DIRECTIONS FOR THIS TASK
Return nothing but the lines from the line containing "5. L-Phenylalanine carboxy-lyase, EC" through the last line of the records, reproduced exactly.

──────── EXCERPTED DATA

allOutput (diCenzo-GC/S_meliloti_pSymA_swapping): Phenylalanine metabolism
Organism: an organism or community that the file does not name
6 reactions and 11 genes.
The model file names no subsystems; reactions are grouped by the subsystem or pathway that their identifiers have in BiGG, VMH, KEGG or MetaCyc.

1. Succinyl-CoA:acetyl-CoA C-acyltransferase, EC 2.3.1.-, 2.3.1.16, 2.3.1.174
   Acetyl-CoA + Succinyl-CoA <-> CoA + 3-Oxoadipyl-CoA  (cytosol)
   Genes: Annotated_BL225C.CDS.13441

2. (S)-3-hydroxyacyl-CoA:NAD+ oxidoreductase, EC 1.1.1.157, 1.1.1.35
   NAD + (3S)-3-Hydroxyadipyl-CoA <-> NADH + H+ + 3-Oxoadipyl-CoA  (cytosol)
   Genes: (Annotated_BL225C.CDS.9206 or Annotated_BL225C.CDS.7300) and Annotated_BL225C.CDS.7300

3. L-Phenylalanine:2-oxoglutarate aminotransferase, EC 2.6.1.1, 2.6.1.5, 2.6.1.57
   2-Oxoglutarate + L-Phenylalanine <-> L-Glutamate + Phenylpyruvate  (cytosol)
   Genes: Annotated_BL225C.CDS.10175 and (Annotated_BL225C.CDS.7813 or Annotated_BL225C.CDS.9625 or Annotated_BL225C.CDS.11992)

4. Phenylpyruvate:oxygen oxidoreductase (hydroxylating,decarboxylating), EC 1.13.11.27
   O2 + Phenylpyruvate -> CO2 + 2-Hydroxyphenylacetate  (cytosol)
   Genes: Annotated_BL225C.CDS.9905 or Annotated_BL225C.CDS.13449

5. L-Phenylalanine carboxy-lyase, EC 4.1.1.28, 4.1.1.53
   H+ + L-Phenylalanine -> CO2 + Phenethylamine  (cytosol)
   Genes: Annotated_BL225C.CDS.13690

6. Phenylacetaldehyde:NAD+ oxidoreductase, EC 1.2.1.39, 1.2.1.5
   NAD + H2O + alpha-Tolualdehyde <-> NADH + H+ + PACT  (cytosol)
   Genes: Annotated_BL225C.CDS.11791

────────────────

FINISHED TASK
5. L-Phenylalanine carboxy-lyase, EC 4.1.1.28, 4.1.1.53
   H+ + L-Phenylalanine -> CO2 + Phenethylamine  (cytosol)
   Genes: Annotated_BL225C.CDS.13690

6. Phenylacetaldehyde:NAD+ oxidoreductase, EC 1.2.1.39, 1.2.1.5
   NAD + H2O + alpha-Tolualdehyde <-> NADH + H+ + PACT  (cytosol)
   Genes: Annotated_BL225C.CDS.11791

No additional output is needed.